Similar sets of transcription factors are involved in controlling the expression of mouse DNA. However the way they work is very different, even in closely related species. We placed the human chromosome 21 into mouse liver cells to see if they were expressed like mouse chromosomes (showing control from factors other than the DNA) or like human chromosomes (showing that all control is from the DNA). The expression of the chromosome 21 in the mouse liver cell nucleus was almost identical to the way it is expressed in humans. Therefore, in similar tissues, it is the genetic sequence that determines how the DNA is expressed, all other factors are secondary.

Now I've got to try and think of clever questions to ask about that. I might have a try at getting hold of the paper, then at the very least I can ask poncy questions about the techniques.


misahasavva said...

The General control system of the organism is epigenetic. It carries the fundamental programs of life (development, maintenance, reproduction and death) at all levels of the organism (whole, organs, tissues and cells).
The paradox is that current science tries to get a picture of the whole edifice by studying bricks.
See our book at

Savely Savva

Lab Rat said...

omg I've picked up ERV's spammer! awesome :)

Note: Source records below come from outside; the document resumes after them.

Organism: Brassica napus
Source: MapMan bin assignment (PLAZA 5.0)

Genes assigned to this bin (2):
- A03p26080
- C03p31100

MapMan bin: Solute transport > carrier-mediated transport > CDF superfamily > CDF family > iron/zinc cation transporter (Fe/Zn-CDF)
Identifier: 24.2.9.2.1
Parent terms: is a Solute transport > carrier-mediated transport > CDF superfamily > CDF family
One subsystem of EMBL GEMs Demequina lutea NBRC 106155, a genome-scale metabolic model of Demequina lutea NBRC 106155: 6 reactions and 1 gene.
The model file names no subsystems; reactions are grouped by the subsystem or pathway that their identifiers have in BiGG, VMH, KEGG or MetaCyc.

reaction | equation | compartment | EC | gene rule | PMID
Ketogluconate transport via diffusion  extracellular to periplasm | 2-Dehydro-D-gluconate [extracellular space] <-> 2-Dehydro-D-gluconate [periplasm] | several | - | - | -
Arsenate transporter (extracellular to periplasm) | Arsenate [extracellular space] <-> Arsenate [periplasm] | several | - | - | -
Fatty acid (dodecanoate) transport via facilitated irreversible diffusion (extracellular to periplasm) | Dodecanoate (n-C12:0) [extracellular space] -> Dodecanoate (n-C12:0) [periplasm] | several | - | - | -
4-hydroxyphenylacetate transport via diffusion (extracellular to periplasm) | 4-Hydroxyphenylacetate [extracellular space] <-> 4-Hydroxyphenylacetate [periplasm] | several | - | WP_062076256.1 | -
Protoheme transport irreversible out via diffusion (periplasm to extracellular) | Protoheme [periplasm] -> Protoheme [extracellular space] | several | - | - | -
Salmochelin S4 Fe III transport via ton system extracellular | H+ [periplasm] + Salmochelin-S4-Fe-III [extracellular space] -> H+ [cytosol] + Salmochelin-S4-Fe-III [periplasm] | several | - | - | -

Subsystem: Transport, Outer Membrane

But to answer anyway: Current Science does study epigenetics, as the abstract in this post showed. And while epigenetics is a very promising and exciting area of research sometimes (again as the abstract shows) it just turns out not to have quite as much effect as could be hoped for.

Biochemistry is reductionist, but that's kindof the point. Biochemists do study bricks, but then they shunt the 'brick' details across to physiologists and medical researchers and say 'hey you guys, anything you can do with this?' And if you want to know why your house is crumbling, knowing that your bricks are made of limestone could actually be useful.